TiVo (NASDAQ:TIVO) reported its latest quarterly results late on Tuesday and the company brought in a loss following a profit in the year-ago quarter, while its revenue for the period fell year-over-year and missed what Wall Street analysts were calling for.
The digital rights management company, based out of San Jose, Calif., brought in fourth-quarter losses of $2.33 per share to end its fiscal 2018. In the year-ago quarter, the company posted a profit of 28 cents per share.
TiVo added that its revenue for the period tallied up to $168.46 million, a drop of more than 21% when compared to its sales from the fourth quarter of its fiscal 2017. Analysts were calling for the company to bring in revenue of $173.85 million.

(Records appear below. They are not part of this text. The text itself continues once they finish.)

MNXR152604: 3-Hydroxyacyl ACP:CoA Transacylase

Reaction: (R)-Hydroxydecanoyl-CoA (MNXM4928) + ACP (MNXM740696) = CoA (MNXM727276) + (R)-3-Hydroxydecanoyl-[acyl-carrier protein] (MNXM728731)
Not balanced or not checked.
Compounds:
- (R)-Hydroxydecanoyl-CoA (MNXM4928; biggM:R_3hdcoa)
- ACP (MNXM740696; seedM:cpd11493)
- CoA (MNXM727276; chebi:57287), C21H32N7O16P3S, charge -4, SMILES CC(C)(COP(=O)([O-])OP(=O)([O-])OC[C@H]1O[C@@H](N2C=NC3=C2N=CN=C3N)[C@H](O)[C@@H]1OP(=O)([O-])[O-])[C@@H](O)C(=O)NCCC(=O)NCCS
- (R)-3-Hydroxydecanoyl-[acyl-carrier protein] (MNXM728731; seedM:cpd11482)

The same reaction in each source database:
- ModelSEED rxn12752 (3-Hydroxyacyl ACP:CoA Transacylase; 3HAACOAT100): CoA + (R)-3-Hydroxydecanoyl-[acyl-carrier protein] = ACP + (R)-Hydroxydecanoyl-CoA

The company added that it amassed $7.3 million in revenue from out-of-license settlements, a 62.8% drop when compared to its sales from out-of-license settlements of $19.6 million during the year-ago quarter. Total costs and expenses were up due to a $269 million goodwill impairment charge in regards to its Product reporting unit, although a lower amortization of intangible assets offset these expenses.
“In the quarter, we continued to advance our strategic goals, focusing on our five pillars for growth along with a continued focus on profitability. Further, at CES, we demonstrated, to select partners, a unique entertainment discovery experience for the internet age and received very promising feedback,” said Raghu Rau, Interim President and CEO. “We are very excited about the prospects for our long-term growth strategy.”
TIVO stock is down 11.1% after hours on Tuesday. Shares were largely unmoved during regular trading hours, gaining a fraction.